Air mata terus ku cucurkan dari mata ku. Aku tak peduli siapa yang datang sedari tadi, mau pengusaha papah, teman arisan mamah, pejabat sekalipun aku tak peduli.

"Windara?" seseorang mengelus pundakku. Aku menoleh kepadanya.

"Abang,,," aku memeluknya erat.

"Jangan sedih, mereka akan tenang."

"Ini jahat, bang kenapa harus keduanya." Ali tidak ingin menjawab pertanyaan Windara. Ia terus memeluk tubuh windara karena ini yang dibutuhkan windara bukan hanya sebuah jawaban.

Windara terus merenung di samping jasad kedua orang tuanya. Pikirannya kacau, mengapa tuhan jahat? Apa salah nya?

"Assaalamualaykum, Windara." Windara tidak menjawab salam dari suara yang selalu Ia ingat dan Ia rindukan.

Ini semua salah kamu, Zhar. kemana kamu, seharusnya kita yang menjemput papah dan mamah. Seakan tatapan windara mengisayaratkan seperti itu.

--

Azhar yang ingin memeluk windara langsung di tepis oleh tangan Windara.
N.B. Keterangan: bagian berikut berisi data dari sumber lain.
Genes annotated directly (274):
- Pon1: treatment, IDA PMID:12897486
- Il4r: IEP PMID:20623539
- Mir411: IEP PMID:29738767
- Ppp1cc: IEP PMID:29033188
- Casp12: IEP PMID:19215662 | treatment, IDA PMID:26884858
- Dcc: IEP PMID:16998900
- Ccl12: IEP PMID:9698165
- Anxa2: IEP PMID:15248295
- Nfkbia: treatment, IEP PMID:21134362
- Hrh3: IDA PMID:16671478
- Il1r1: IEP PMID:16456668
- Bnip3: IEP PMID:23637053
- Akt1: IEP PMID:20678995
- Endog: IEP PMID:16689664
- Ensa: IEP PMID:16344894
- Mfn1: IEP PMID:26981103 | treatment, IEP PMID:26079325
- Cav1: IEP PMID:17275798
- Mmp9: treatment, IEP PMID:25763638
- Anxa1: IEP PMID:15248295 | treatment, ISO PMID:17917587
- Map2: IDA PMID:21704982
- Acan: IEP PMID:14769391
- Anxa5: IEP PMID:15248295
- Ntf3: ISO PMID:16022868
- Irf1: IEP PMID:11723173
- Kdr: IEP PMID:17409380
- Cd274: IEP PMID:29665726
- Ccnd3: IEP PMID:18008145
- Bdnf: IEP PMID:19203225; ISO PMID:16022868 | treatment, IDA PMID:24551172; ISO PMID:22490786
- Trpm4: treatment, IEP PMID:19169264; IEP PMID:25763638
- Gfap: IEP PMID:21250919; ISO PMID:10225952 | treatment, IEP PMID:24968269
- Slit2: IEP PMID:19783284; IEP PMID:27893610
- Tacr1: IMP PMID:18945947
- Id1: IEP PMID:11746449
- Sparc: ISO PMID:17611274
- Serpinc1: treatment, ISO PMID:15792522
- Pten: IEP PMID:28601045
- Vim (vimentin): IEP PMID:21250919; ISO PMID:10225952
- Adcyap1: IDA PMID:15913892; IEP PMID:15698618
- Tert: IEP PMID:23793903; ISO PMID:15798365
- Casp3: IEP PMID:21748659; IMP PMID:18378144; ISO from CTD PMID:14588118 | treatment, IDA PMID:27339639; IEP PMID:27256506
- Mir21: exacerbates, IMP PMID:31102912
- Nox4: IEP PMID:27998200
- Rgma: treatment, IMP PMID:16585268
- Nlk: IEP PMID:24395089
- Bmp2: IDA PMID:23770801
- Ulk1: IEP PMID:25040536
- Dab2: IEP PMID:17317100
- Xbp1: ISO from CTD PMID:29793971
- Cnr1 (cannabinoid receptor 1): IEP PMID:18930143
- Ppargc1a: IDA PMID:22208735
- Ptgs1: IEP PMID:11063829; IMP PMID:17184185
- Rpsa: IEP PMID:19196078
- Tlr1: ISO PMID:21970496 | treatment, ISO PMID:21970496
- Epha3: IEP PMID:16083359
- Il1rn: IDA PMID:16038625; ISO PMID:17964877
- Kdm6b: IEP PMID:22578249
- Crh: IEP PMID:20458328
- Egfr: IEP PMID:21402118; IMP PMID:20869112
- Shh: treatment, IMP PMID:24837681
- Rad21: treatment, IEP PMID:33741460
- Irf5: treatment, IEP PMID:24968269
- Sqstm1: ISO from CTD PMID:29793971
- Casp9: IEP PMID:21748659 | treatment, IDA PMID:27339639
- Atg5: IEP PMID:25040536; ISO from CTD PMID:29793971
- Pdcd1lg2: IEP PMID:29665726
- Nfe2l2: treatment, IDA PMID:24747453
- Ppp1r15a: IEP PMID:17578450; ISO from CTD PMID:29793971
- Apaf1: IEP PMID:21748659
- Cxcl10: IEP PMID:19170890
- Ntf4: IEP PMID:25476166
- Ephb2: IEP PMID:12944508 | ameliorates, IMP PMID:33794069
- Mdm2: IEP PMID:23595775
- Ccnh: IEP PMID:21710280
- Tug1 (taurine up-regulated 1): treatment, IEP PMID:30287503
- Bmp4: IDA PMID:23770801 | treatment, ISO PMID:18803859
- Parp1: IEP PMID:21748659; ISO from CTD PMID:15696051
- Mir494: ameliorates, IDA PMID:28601045
- Slit1: ISO PMID:16262652
- Anp32b: IEP PMID:25034417
- Abcc8: ISO PMID:20410530 | treatment, IEP PMID:25763638; IMP PMID:20410530
- Hif1a: IEP PMID:21092735; ISO from CTD PMID:21092735
- Adipoq: ISO PMID:16213239
- Ghsr: IMP PMID:25261791
- Gdnf (glial cell derived neurotrophic factor): ISO PMID:22342994 | treatment, IEP PMID:36914965; ISO PMID:22490786; ISO PMID:26415641; 1 more
- Kcnk2: treatment, IDA PMID:22425721
- Hgf: IEP PMID:17549731 | treatment, IDA PMID:17549731; ISO PMID:22140459
- Kmo: IEP PMID:26524415
- Map1b: IEP PMID:17880387
- Ankrd1: IEP PMID:17610582
- Casp1: IDA PMID:18367607
- Socs2: IEP PMID:11723173
- Apex1: IEP PMID:18637713
- Atp2a1 (ATPase sarcoplasmic/endoplasmic reticulum Ca2+ transporting 1): IEP PMID:21930674
- C1qb: IEP PMID:16345062
- Cxcl1 (C-X-C motif chemokine ligand 1): IEP PMID:9698165
- Vegfa: IEP PMID:21092735; ISO from CTD PMID:21092735
- Pla2g2a (phospholipase A2 group IIA): IEP PMID:19306380; ISO PMID:21868473
- Cnr2 (cannabinoid receptor 2): IEP PMID:18930143
- Cspg4: IDA PMID:22042562; ISO PMID:19604403; ISO PMID:22243800
- Tp53: IEP PMID:23595775
- Hsp90ab1: IEP PMID:24499940
- Sod1: ISO from CTD PMID:17457363 | treatment, ISO PMID:16689664; ISO PMID:18722523
- Nrg1: ameliorates, IDA PMID:20734425 | exacerbates, ISO PMID:26993800
- Tlr4: severity, ISO PMID:25990044
- Siah1: treatment, IDA PMID:27256506
- Aqp1: IEP PMID:18248364; IEP PMID:21092735; ISO from CTD PMID:21092735
- Ppard (peroxisome proliferator-activated receptor delta): IEP PMID:20058304
- Xylt1: IMP PMID:18765417
- Mfn2: IEP PMID:26079325 | treatment, IEP PMID:28404953
- Tgfb1: IMP PMID:15145083
- Chl1: IEP PMID:21337374
- Flt1: IEP PMID:17409380
- Atg7: IEP PMID:25040536
- Efnb2: IEP PMID:12944508; IEP PMID:33794069
- Vhl: IDA PMID:20125055
- Mmp2: treatment, IEP PMID:24436993
- Ptprz1: IEP PMID:12895450 | treatment, IDA PMID:15016081; IEP PMID:18065151
- Lep: IEP PMID:19777863
- Mrc1: treatment, IEP PMID:24968269
- Ifnb1: ameliorates, IEP PMID:20109445; ISO PMID:17426631
- Bcan: treatment, IEP PMID:15016081
- Esr1: IEP PMID:25105782
- Brca2: IEP PMID:21748659
- Tnfrsf1a: IEP PMID:16083358
- Il18: IDA PMID:18367607 | treatment, IEP PMID:23140983
- Csf2: treatment, ISO PMID:15658127
- Foxp3: treatment, IEP PMID:30287503
- Cdk19: IEP PMID:18008145
- Thbd: ISO PMID:15307903
- Rbmx (RNA binding motif protein, X-linked): IEP PMID:23180094
- Mpo: IEP PMID:22986158
- Adora1: IDA PMID:20065990; IEP PMID:17853654; IMP PMID:18289533
- Trpa1: IEP PMID:21367919
- Nefl: treatment, IDA PMID:18772508
- Id3: IEP PMID:11746449
- Aqp4: IEP PMID:21092735; ISO PMID:20517941; ISO from CTD PMID:21092735; 1 more
- Hspb1: IEP PMID:12098653 | treatment, IEP PMID:30287503
- Mtor: treatment, IMP PMID:20678995
- Il1b: IDA PMID:23209732; IEP PMID:16038625 | treatment, IEP PMID:29691718
- Capzb (capping actin protein of muscle Z-line subunit beta): IEP PMID:20141154
- Slc7a5: IEP PMID:19388351
- Erbb3: IEP PMID:11797086
- Atf4: ISO from CTD PMID:29793971
- Ryr1: IDA PMID:27998200
- Smurf1: IEP PMID:23595775
- Il10: treatment, IEP PMID:29691718
- Klk6: IEP PMID:16987227
- Epo: treatment, ISO PMID:22196867
- Thbs1: IEP PMID:19719963
- Fas: IDA PMID:17703359; IEP PMID:17518537; IEP PMID:29738767
- Fgf1: IDA PMID:20488178; IDA PMID:8662542; ISO PMID:18482974; 1 more
- Adra1a: IEP PMID:16524515
- Nefh: treatment, IDA PMID:18772508; IEP PMID:32168135
- Myrf: ameliorates, IDA PMID:27370227
- Mif: IEP PMID:15067555
- Ncf2: IEP PMID:14644473
- Becn1: IEP PMID:24559459; ISO PMID:21806471; ISO from CTD PMID:29793971 | treatment, IEP PMID:23852559
- Rara: IEP PMID:16420438
- Vwf: IEP PMID:25771801
- Capn1: treatment, IMP PMID:23102374
- Tgfb2: IMP PMID:15145083
- Fadd: treatment, IEP PMID:23574812
- Ngfr: IEP PMID:11223160 | treatment, IMP PMID:23748892
- Gja1 (gap junction protein, alpha 1): treatment, IEP PMID:24183749; IMP PMID:23403365
- Olig2: treatment, IMP PMID:22173726; ISO PMID:28452182
- Bambi: IEP PMID:28035406
- Ccr2: IEP PMID:18338959
- Hspa5: ISO PMID:21933012
- Slc25a27 (solute carrier family 25, member 27): ISO PMID:18534681
- Adora2a: IEP PMID:17559837
- Cr2: IEP PMID:26502875
- Aif1: IEP PMID:17158026
- Akt1s1: ISO from CTD PMID:17457363
- Rela: IMP PMID:17918744
- P2rx7: ISO from CTD PMID:15258577
- Jak2: treatment, IMP PMID:23274522
- Tnf: IMP PMID:20633123
- Xdh: IEP PMID:1649310
- Slit3: ISO PMID:16262652
- Gper1: IMP PMID:22975889
- Apoe: IEP PMID:30036659; ISO PMID:18581664
- Bcl2: treatment, IEP PMID:27256506
- Tbp: IEP PMID:24710803
- Id2: IEP PMID:11746449
- Ccne1 (cyclin E1): IEP PMID:16759516
- Eif5a: IEP PMID:23238062
- Spp1: ISO PMID:15592854
- Nog: treatment, ISO PMID:18221366
- Cyba: IEP PMID:16345062
- Ntrk3: IEP PMID:18585435
- Adcy3: treatment, IEP PMID:24970286
- F2: IEP PMID:16344894
- Scn3a: IDA PMID:16109750; IDA PMID:16718433
- Sox2: IEP PMID:23169458
- Jun: IDA PMID:21132399
- Fn1: ISO PMID:20347014
- Prkcg: ISO PMID:10501452
- Met (MET proto-oncogene, receptor tyrosine kinase): IEP PMID:17549731
- Ptgs2: IEP PMID:18606213
- Kcnj10: IEP PMID:20375134
- Ambra1: ISO from CTD PMID:29793971
- Got2: IEP PMID:27150525
- Epha4: IEP PMID:17418490; IMP PMID:17970742; ISO PMID:21931787
- Fis1: treatment, IEP PMID:26079325
- Atp2a2: IEP PMID:21930674
- Adarb1: IDA PMID:20456005
- Napepld: IEP PMID:18930143
- Crp: IDA PMID:22404382
- Nos3: IEP PMID:17287083
- Dusp1: IEP PMID:18630599 | treatment, IEP PMID:19383246
- Ccr1: IEP PMID:21332278
- Ager: IEP PMID:20195207
- Gap43: treatment, IEP PMID:24968269
- Nos1: IEP PMID:19291395; IMP PMID:20633123
- Kif3b: IEP PMID:23093447
- Ntrk2: IDA PMID:22027236; IEP PMID:25476166; IMP PMID:20597685
- Ngf (nerve growth factor): IEP PMID:16915089; IMP PMID:12499054
- Ctss: IEP PMID:16344894
- Lrp5: treatment, IEP PMID:24090150
- Gjc2: treatment, IEP PMID:26415641
- Gsta4: IEP PMID:22160604
- Gpx3: IEP PMID:21559420
- Plau: ISO PMID:21573723
- Hmox1: treatment, IEP PMID:23943397
- Il4: IMP PMID:20623539
- Kcnn4: ISO PMID:24606313
- Hmgb1: IEP PMID:20195207
- Atm: IEP PMID:21748659
- Cdkn1b: IDA PMID:18319192
- Fgf2: treatment, IEP PMID:24968269
- Ccl5: ISO PMID:20478301
- Pdcd1: treatment, IEP PMID:29665726
- Pla2g6 (phospholipase A2 group VI): ISO PMID:21868473
- Icam1: treatment, IMP PMID:8627308
- Nqo1: IEP PMID:28881715 | treatment, IEP PMID:24747453
- Grk6: IEP PMID:23359120
- Cdk1: IEP PMID:19672039
- Fkbp1b: IDA PMID:27998200
- Top2a: IEP PMID:40789519
- Robo1: IEP PMID:27893610
- Bax: treatment, IEP PMID:27256506
- Traf7: IEP PMID:30100091
- Nkx6-1: IMP PMID:18687784
- Eno2: IEP PMID:18343116
- Gapdh: treatment, IDA PMID:27256506
- Pde4d: treatment, IEP PMID:24970286
- Foxo3: IEP PMID:22930444
- Rhoa: IEP PMID:27893610
- Pdgfb: ISO PMID:21568693
- Mir214: treatment, IEP PMID:30287503
- Lrp1: treatment, IDA PMID:23867460
- Sigmar1: treatment, IEP PMID:36373991
- Map1lc3a: IEP PMID:23637053; IEP PMID:24559459 | treatment, IEP PMID:23852559
- Tnc: IEP PMID:11085900
- Tlr2: treatment, IEP PMID:24966901
- Map1lc3b: ISO from CTD PMID:29793971
- Nos2: IEP PMID:17287083
- Csf3: treatment, ISO PMID:21953623
- Bnip3l (BCL2 interacting protein 3 like): IEP PMID:23637053
- Map3k5: IEP PMID:10331432
- Cdc42: IEP PMID:15736231
- Il6 (interleukin 6): treatment, IDA PMID:27085942; IEP PMID:29691718
- Nefm: treatment, IDA PMID:18772508
- Cybb: ISO PMID:20679217
- mt-Nd3: IMP PMID:20438613
- Ntrk1: IEP PMID:18585435
- Esr2: IEP PMID:25105782
- Itih4: severity, IEP PMID:21559420
- Plaur: ISO PMID:21573723
- Lum: IEP PMID:18482974
- Epha7: IMP PMID:16983667
- Grn: ISO PMID:19946692
- Ddit3: ISO from CTD PMID:29793971
- Mapt: treatment, IEP PMID:22052241
MP_ABNORMAL_IGG2_LEVEL
Mus musculus, MSigDB 2026.2.Mm, Mammalian Phenotype Ontology

deviation from the normal levels of the total immunoglobulin class G2 level

Exact source: MP:0013802

Members (189):
Abcb1a, Adgrg3, Aicda, Ash1l, Atf3, Atm, Avpr1a, B3gnt5, Bach2, Bank1, Batf, Bcl3, Bcl6, Btla, Btn2a2, Cabin1, Card11, Ccr1, Ccr7, Cd180, Cd19, Cd207, Cd209a, Cd209b, Cd22,
Cd274, Cd28, Cd36, Cd40, Cd40lg, Cd69, Cd79a, Cd83, Ch25h, Clec4a2, Cr2, Crtc1, Cxcl10, Cyld, Dhrs4, Dlk1, Dll1, Dusp4, Efhd2, Ercc6l2, Fas, Fasl, Fcer1g, Fcer2a, Fcgr2b,
Flg, Fnip1, Fpr2, Ftx, Fyn, Gapt, Gcnt3, Gimap5, Glt8d2, Gpr15lg, Hax1, Hoxc4, Hsd17b11, Hsd17b14, Icos, Icosl, Ifnar2, Ifng, Ifngr1, Igha, Ighd, Ighg1, Ighg2c, Ighm, Igll1,
Ikzf3, Il10, Il13, Il13ra2, Il17a, Il17f, Il2, Il21r, Il23a, Il25, Il2ra, Il4, Il4ra, Il6, Il6st, Inpp5d, Irf2, Itfg2, Itpkb, Jak1, Klra8, Lax1, Lck, Lgals2, Lig4,
Lrrc8a, Lta, Ltb, Ly86, Lyn, Map3k14, Map3k8, Map4k3, Mavs, Mbl1, Mgat5b, Mir150, Mybl1, Myd88, Mysm1, Nedd4, Nfatc1, Nfkb2, Nfkbia, Niban3, Nipal3, Nlrp6, Nos2, Npy1r, Nudcd3,
Pax5, Pdcd1, Pdcd1lg2, Pik3ap1, Pik3cd, Pkn1, Pld4, Pou2af1, Pstpip2, Ptgs2, Ptpn22, Ptprc, Pvr, Pycard, Rasgrp3, Rbm4, Rcan1, Rel, Retnlb, Rftn1, Rgs13, Rif1, Ripk2, Rnf168, Rnf8,
Ro60, Sash3, Sh2d1a, Sh2d3c, Siglecg, Skap2, Smc6, Spib, Sppl2a, Stat6, Syk, Sytl1, Tank, Tarm1, Tcirg1, Ticam1, Timd4, Tlr7, Tlr8, Tmem234, Tnf, Tnfaip8l2, Tnfrsf13c, Tnfrsf21, Tnfrsf9,
Tnfsf10, Tnfsf13, Tnfsf15, Tnip1, Traf3ip2, Tyk2, Tyrobp, Unc93b1, Vav1, Vav2, Zap70, Zc3h12a, Zfp574, Zscan10
microRNA set: Highly expressed in Renal proximal tubule epithelial cell
Species: Homo sapiens
Database: miEAA, Cellular miRNAome Highly expressed mature

microRNAs (11):
hsa-let-7a-5p, hsa-let-7f-5p, hsa-miR-100-5p, hsa-miR-10a-5p, hsa-miR-10b-5p, hsa-miR-191-5p, hsa-miR-21-5p, hsa-miR-22-3p, hsa-miR-30a-5p, hsa-miR-92a-3p, hsa-miR-99b-5p
# Lymphocytes absent

Organism: Homo sapiens
Source: Enrichr library Rare Diseases AutoRIF Gene Lists
Set type: genes associated with a disease
Resource: https://amp.pharm.mssm.edu/geneshot/

Genes (106):
ABO AHR APC APCS BAX BCL2 BCL6 BCR BTK C2 C3 CA2 CASP3 CASP8 CCL2 CCL4 CCL5 CCR2 CCR3 CCR4 CCR5 CCR6 CCR7 CD14 CD19
CD1A CD1D CD2 CD22 CD24 CD27 CD28 CD34 CD38 CD4 CD40 CD44 CD5 CD58 CD59 CD68 CD69 CD7 CD79A CD79B CD80 CD83 CD86 CFP CSF3R
CTLA4 CXCL10 CXCL12 CXCR3 CXCR4 CXCR5 EPCAM FAS FASLG FOXP3 GAL GPI GZMB HLA-A HLA-B HLA-C ICAM1 ICOS IL10 IL13 IL15 IL17C IL18 IL2 IL2RG
KIT KLRK1 LCK LPL MAK MBP MIP MKI67 MOG MYC MYD88 NODAL PCNA PDC PDCD1 RAG1 RAG2 RHO SH2D1A SRC STAT1 STAT3 STAT6 SYK TAT
TG TGFB1 TLR4 TLR9 TNF ZAP70
Organism: Homo sapiens
Source: Harmonizome
Sets of proteins targeted by drugs by data aggregation

QAF805: ADORA2B, ADORA3
MG-132: PSMB1, PSMB5, CFL1, PSMB2, ALDH1A1, EHMT2
CTS-21166: BACE1
FENPYROXYMATE: NFE2L2, AR
PENBUTOLOL SULFATE: ADRB1, ADRB2
DARAPLADIB: PLA2G7
ALPHA-CYPERMETHRIN: ALDH1A1
PHENYL ISATIN: ALDH1A1
EPHEDRINE: ADRA1A, ADRB2, DRD2
U73122: ALOX15, CBX1, ALDH1A1, CYP2D6, EHMT2
HALOBETASOL: ANXA1, NR3C1
LYSOZYME: THY1, PTPN6, BCL2
VILOBELIMAB: C5
4-ACRYLOYLPHENOL: ABAT, ALDH5A1
M4344: ATR
CW85319: AXIN2
FEVIPIPRANT: PTGDR2, PTGDR
BISMUTH: ALB
AMDINOCILLIN: AR
LGD-4033: AR
EDOXABAN: CES1, APOB, F10
CLASCOTERONE: AR
ESOMEPRAZOLE MAGNESIUM: ATP4B, ATP4A
PECTOLINARIGENIN: NFKB2, RELA, NFKB1, NPC1, RAB9A, ATAD5
CCPA: ADORA2B, ADORA1, ADORA3, ADORA2A
FR191413: BDKRB2
BUDIODARONE: CACNA2D2, SLC25A20, CALCA, XK, ADRB1, KCNH2
WS-917: ABCB1
BI-505: ICAM1, AXL
9-ANTHROIC ACID: CLCN1, ANO1, JUN, HSD17B10, CYP1A2
  An anthroic acid carrying the carboxy substituent at position 9. (Chemical Entities of Biological Interest Ontology, CHEBI_34507)

Collection: DGIdb Drug Targets 2026
# HP_ABNORMAL_RECTUM_MORPHOLOGY

Organism: Homo sapiens
Source: MSigDB 2026.2.Hs, Human Phenotype Ontology

Abnormal rectum morphology. An abnormaltiy of the rectum, the final segment of the large intestine that stores solid waste until it passes through the anus. [https://orcid.org/0000-0002-0736-9199]

Members (146):
ADAMTS2, ADAMTSL2, ALK, AMOTL1, APC, ATM, AXIN2, BAZ1B, BCOR, BMPR1A, BRCA2, BUD23, CACHD1, CCBE1, CCNQ, CDK8, CDKN2A, CEACAM3, CEACAM6, CFTR, CHEK2, CILK1, CLCA4, CLIP2, COL1A1,
COL5A1, COL5A2, COX7B, CYBA, CYBB, DACT1, DCTN4, DDB1, DICER1, DNAJC30, DOCK2, DYM, EDNRA, EFEMP1, EIF4H, ELN, ENG, EPCAM, FCGR2A, FKBP6, FREM1, FREM2, GCLC, GREM1, GSTM3,
GTF2I, GTF2IRD1, GTF2IRD2, HCCS, HFE, HMOX1, IGHM, IL10RB, INSR, ITGB2, JAK3, KCNN4, KEAP1, KIF7, KIT, KRAS, LIMK1, LMNA, LONP1, LTBP4, MDM2, MED16, METTL27, MID1, MIF,
MKKS, MLH1, MLXIPL, MNX1, MSH2, MSH3, MSH6, MUTYH, MYH11, NAA10, NCF1, NCF2, NDUFB11, NPAT, NR6A1, NTHL1, OTUD5, PDE11A, PDGFRA, PI4KA, PIGN, PIGV, PIK3CA, PMS1, PMS2,
POLD1, POLE, POLR1B, POLR1C, POLR1D, PRKAR1A, PRMT7, PTEN, RAC2, RAD51C, RECQL4, RFC2, RNF43, RNU12, RPS20, RPS6KA3, SALL1, SALL4, SDHA, SDHB, SDHC, SEMA4A, SERPINA1, SLC11A1, SLC26A9,
SLC6A14, SLC9A3, SMAD4, SPINT2, SRP68, STAT3, STK11, STX1A, TBL2, TCOF1, TCTN3, TGFB1, TGFBR2, TMEM270, TNXB, TP53, TTC7A, UBR1, VANGL1, VPS37D, ZFX

Exact source: HP:0002034
E2F6 (E2F transcription factor 6)
Homo sapiens, ChEA3 tissue library, endocrine glands

Content: genes co-expressed with the factor in samples of this tissue

Co-expressed genes (300):
HNRNPA1P26 SPDYE12 RP11-546B8.1 BCL2L12 PHF7 ADRA1D C2orf78 RP11-455B2.9 CFC1B IGLV3-15 RP11-361M4.1 NLRP2B CFC1 THA1P RPL36P18 MTND4P26 SPRN AC005722.4 FUNDC2P2 RPL3P5 TBC1D25 GABRG2 PCDHGA3 DHRS4L1 MTHFD1P1
RASA4CP HMGB1P10 RPL7AP26 CCNB3 CLCN3P1 HOXC4 PABPC1L2A STOML2 FRG1JP MTCO1P18 OR5BK1P HSPD1P2 H3C9P MTCO1P15 LRRIQ3 LRWD1 TUBA4B VRTN SERBP1P5 SPDYE11 RPSAP11 SNTG2 CENPP RP11-193H5.7 AC007318.5
ZDHHC19 CELA2B SIRT5 RASA4DP RP11-174O3.1 AP000344.4 TTLL6 PSMC3IP TRIM21 FABP7 SPDYE15 RPL7P8 MTND1P15 NOS2P3 RPS10P2 ADORA2A OSR1 TBX18 PNOC TK1 B3GNT6 NLRP11 TRPM1 RASIP1 XKRX
ORC3 CEP15 ZNF671 SAYSD1 C1QTNF4 BPI TMPRSS11BNL EIF3FP3 USP2 HOXD8 RP11-500M8.7 GUSBP5 UQCC4 TIMM10 ABCC2 SLC13A3 PRXL2B PABPC1P11 AGAP14P SLC25A41 NIP7 ZNF764 PZP2P SHLD1 BTF3P2
PCIF1 MED31 AC009133.22 TSPYL3 SIAH3 STAMBP MTND4P16 CSPG4P13 CIDECP1 GLRX3 RP11-1023L17.2 AC073264.10 MYL12AP1 HSD17B8 MTCO1P42 RFNG PNMA8B PDZD4 MRPS18B MRPL2 CFAP107 STKLD1 MZF1 TXK AC000089.3
FBXO31 MRM3 FLYWCH2 PCED1A HDAC11 SEC63P1 CCDC60 SDR42E2 GOLGA7B RP11-864N7.2 TSGA13 MTG1 POLR2H VPS33A PCDHGB8P MRPL11 RANP6 VIPAS39 CHRM5 PHF21B POLR3C PPIAP29 PAF1 RPL7P32 OAF
CHTF8P1 DLGAP3 ZFP1 HSBP1L1 ELP5 COL9A1 RPAP1 RPL7P50 SDSL RP11-69M1.4 RPL7AP34 SPACA7 TWNK MINDY3 GDF5-AS1 TOR1A RPL3P1 CHID1 SMG1P7 NFYB TREX2 PLA2G4B ASAH2B PTMAP5 UEVLD
AC006011.4 BARX2 RBM34 PIGY C6orf163 TBC1D20 ARGFXP2 SLC7A9 MED10 NT5M SPDYE3 TMEM52B SMYD2 NAA16 UBL4A NPR2 LRRC56 DUS3L SMIM20 UFSP2 PTGER1 ZNF277 HTR7 FRG1HP TUSC2
ARMCX7P BRICD5 MTPAP WIPI2 EIF5AP2 WDR3 MUC2 DNPH1 SHC4 POC5 CTC-232H10.1 SS18L2 FAM86EP RP11-208P4.1 RP11-234B24.6 TTC12 MRGBP RND1 RHOD PSMB9 RUMY3 NUBP2 WDR70 BCL3 RPS16P9
WNT4 MRPL55 BOLL RP11-69L16.5 HRH4 MPC1 ZNF365 URGCP-MRPS24 APPBP2 CYP4F62P ZFP37 CATSPER2P1 KIAA1958 PJA1 AC012454.4 PRDX3P2 GTF2H2B MLST8 HAUS4 CDH12 TIMM29 AC027612.6 BCAS2 IFT25 ZNF717
PFDN2 PIP5KL1 FIBP RNF40 ASL SLC27A3 RP11-762I7.5 LSM10 RP1-40G4P.1 C1orf122 RPL23AP7 RBM38 MTM1 SHISA6 UPK1B SARNP RPF1 DTX2 MS4A2 LENG1 NFS1 DNAJA3 POLR2L HYAL1 LARP4
RRP7BP GGT6 EEF1A1P3 RP3-476K8.4 CNTNAP3 SLC6A14 DNAH10OS PTMAP4 MRPL53 GVQW1 CTD-2616J11.11 ZCWPW2 STRA13 CHRNE HINT2 VSX1 AC074019.2 BMP3 COPS6 PLEKHA6 SLC25A30 RP11-3K16.1 SLC25A10 NDUFAF5 PMPCB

Semua sudah siap untuk proses pemakaman. Windara masih terus menangis saat sampai pemakaman, Ia ditemani Siska dan Intan.

Azhar salah satu yang masuk ke dalam kuburan untuk segera menguburkan mertuanya.


Windara sangat histeris dan terus menangis saat kedua orangtuanya di masukkan ke dalam tanah. Sangat tak tega sekali saat wajah kedua orangtuanya tertutup oleh tanah.

Tanah pun sudah mengunduk melebihi permukaaan. Inilah akhir kehidupan, tak ada yang tahu.


Kali ini Windara sudah tak lagi menangis sehisteris di pemakaman. Ia masih terus duduk di pojokan dengan kepala yang menunduk ke lutut.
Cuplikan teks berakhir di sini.